【一】梦里水乡
如果,不那么简简单单地期盼生活;如果,可以选择自己的出生地,我会选择威尼斯,在船歌清唱、船橹轻摇中度过一生。
小的时候,我说,那是我还记得的小的时候,爱到湖边去看星星,那个时候妈妈陪着我,妈妈对我说,怡倩,你看,天上的星星眨巴着眼睛,多么可爱。是啊,多么可爱,那是我童年很少有过的美好时光,简简单单,只是在湖边看星星。
长大一些了,当妈妈给我梳着马尾辫的时候,爸爸介绍给我了一个好朋友。
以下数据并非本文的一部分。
## Tetrahydrofolate biosynthesis, GTP => THF (module M00126, complete in this genome)
1) GTP => Formamidopyrimidine nucleoside triphosphate. GTP + H2O <=> Formamidopyrimidine nucleoside triphosphate (R00428, EC 3.5.4.16). Catalysed by GTP cyclohydrolase IB: folE2 (MUO15_03490).
2) Formamidopyrimidine nucleoside triphosphate => 2,5-Diaminopyrimidine nucleoside triphosphate. Formamidopyrimidine nucleoside triphosphate + H2O <=> 2,5-Diaminopyrimidine nucleoside triphosphate + Formate (R05046, EC 3.5.4.16). Catalysed by GTP cyclohydrolase IB: folE2.
3) 2,5-Diaminopyrimidine nucleoside triphosphate <=> 2,5-Diamino-6-(5'-triphosphoryl-3',4'-trihydroxy-2'-oxopentyl)-amino-4-oxopyrimidine (R05048, EC 3.5.4.16). Catalysed by GTP cyclohydrolase IB: folE2.
4) 2,5-Diamino-6-(5'-triphosphoryl-3',4'-trihydroxy-2'-oxopentyl)-amino-4-oxopyrimidine => 7,8-Dihydroneopterin 3'-triphosphate. 7,8-Dihydroneopterin 3'-triphosphate + H2O <=> 2,5-Diamino-6-(5'-triphosphoryl-3',4'-trihydroxy-2'-oxopentyl)-amino-4-oxopyrimidine (R04639, EC 3.5.4.16). Catalysed by GTP cyclohydrolase IB: folE2.
5) 7,8-Dihydroneopterin 3'-triphosphate => Dihydroneopterin phosphate. Reaction R04638. No gene of this genome is placed on this step.
6) Dihydroneopterin phosphate => 7,8-Dihydroneopterin. Reaction R04621. No gene of this genome is placed on this step.
Alternative to steps 5-6: 7,8-Dihydroneopterin 3'-triphosphate => 7,8-Dihydroneopterin. 7,8-Dihydroneopterin 3'-triphosphate + 3 H2O <=> 7,8-Dihydroneopterin + 3 Orthophosphate (R04620, EC 3.1.3.1). Catalysed by alkaline phosphatase: MUO15_03200, MUO15_14680; alkaline phosphatase D: MUO15_10115.
7) 7,8-Dihydroneopterin => 6-(Hydroxymethyl)-7,8-dihydropterin. 7,8-Dihydroneopterin <=> Glycolaldehyde + 6-(Hydroxymethyl)-7,8-dihydropterin (R03504, EC 4.1.2.25). Catalysed by 7,8-dihydroneopterin aldolase/epimerase/oxygenase: folB (MUO15_13555).
8) 6-(Hydroxymethyl)-7,8-dihydropterin => 6-Hydroxymethyl-7,8-dihydropterin diphosphate. ATP + 6-(Hydroxymethyl)-7,8-dihydropterin <=> AMP + 6-Hydroxymethyl-7,8-dihydropterin diphosphate (R03503, EC 2.7.6.3). Catalysed by 2-amino-4-hydroxy-6-hydroxymethyldihydropteridine diphosphokinase: folK (MUO15_13550).
9) From the product of step 7: 6-(Hydroxymethyl)-7,8-dihydropterin => Dihydropteroate. 6-(Hydroxymethyl)-7,8-dihydropterin + 4-Aminobenzoate <=> Dihydropteroate + H2O (R03066, EC 2.5.1.15). Catalysed by dihydropteroate synthase: folP (MUO15_13560).
10) From the product of step 8: 6-Hydroxymethyl-7,8-dihydropterin diphosphate => Dihydropteroate. 6-Hydroxymethyl-7,8-dihydropterin diphosphate + 4-Aminobenzoate <=> Diphosphate + Dihydropteroate (R03067, EC 2.5.1.15). Catalysed by dihydropteroate synthase: folP.
11) Dihydropteroate => Dihydrofolate. ATP + Dihydropteroate + L-Glutamate <=> ADP + Orthophosphate + Dihydrofolate (R02237, EC 6.3.2.12, 6.3.2.17). Catalysed by dihydrofolate synthase / folylpolyglutamate synthase: MUO15_01035.
12) Dihydrofolate <=> Tetrahydrofolate. Tetrahydrofolate + NAD+ <=> Dihydrofolate + NADH + H+ (R00936, EC 1.5.1.3). Catalysed by dihydrofolate reductase: MUO15_03080. Alternatively: Tetrahydrofolate + NADP+ <=> Dihydrofolate + NADPH + H+ (R00939, EC 1.5.1.3). Catalysed by dihydrofolate reductase: MUO15_03080.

他们把一个黑色的大箱子搬进了家里,他们告诉我这个叫做钢琴。
我开始学习音乐,开始跟很多过去的人交朋友。我弹得第一本书的封面我还记得,有七个小矮人——不是白雪公主里面的七个小矮人,而是代表着七个音符的小矮人。从此,我的生活被划上了五根线,老师指着五根线上的小蝌蚪,我在黑与白的世界漫无目的的寻找。
“怡倩,下来玩啊。”每天放学,朋友们一起到花园里捉迷藏,每天放学,我却背着书包回去弹钢琴。他们在楼下向着我叫喊,我只能在楼上笑笑,看着他们,摆摆手说,“我要弹钢琴。”
是啊,我要爬一座旋梯,一座只有八十八级阶梯,交替着黑白的踏板,一座充斥着音律的,名字叫做钢琴的阶梯。
“怡倩,拉小提琴好无聊,我不想拉了!”一个女孩曾经对我说,而她曾经是我最好的朋友之一,我说那么多曾经,是因为自从小学三年级她搬了家之后,我就再也没见到过她,那时,我还在读二年级。
“小雨,我也不想弹琴。”我对她说,“但是爸爸会骂我,会打我。”
是啊,她叫做林淡雨,直到今天我都没有想到会再见到她。
“我的脖子累坏了!”她气鼓鼓地说,“不仅如此,昨天我还跟弟弟吵架了。”
我知道她说的弟弟,好像是一个叫做林枫,是她的堂弟的,被她称为“笨蛋”的男孩。
“小雨,你不是每天都跟他吵架吗?”我问她,尽管她比我大,但是我叫她小雨。“是啊,但是我才跟妈妈吵完的——心情特别不好呢。”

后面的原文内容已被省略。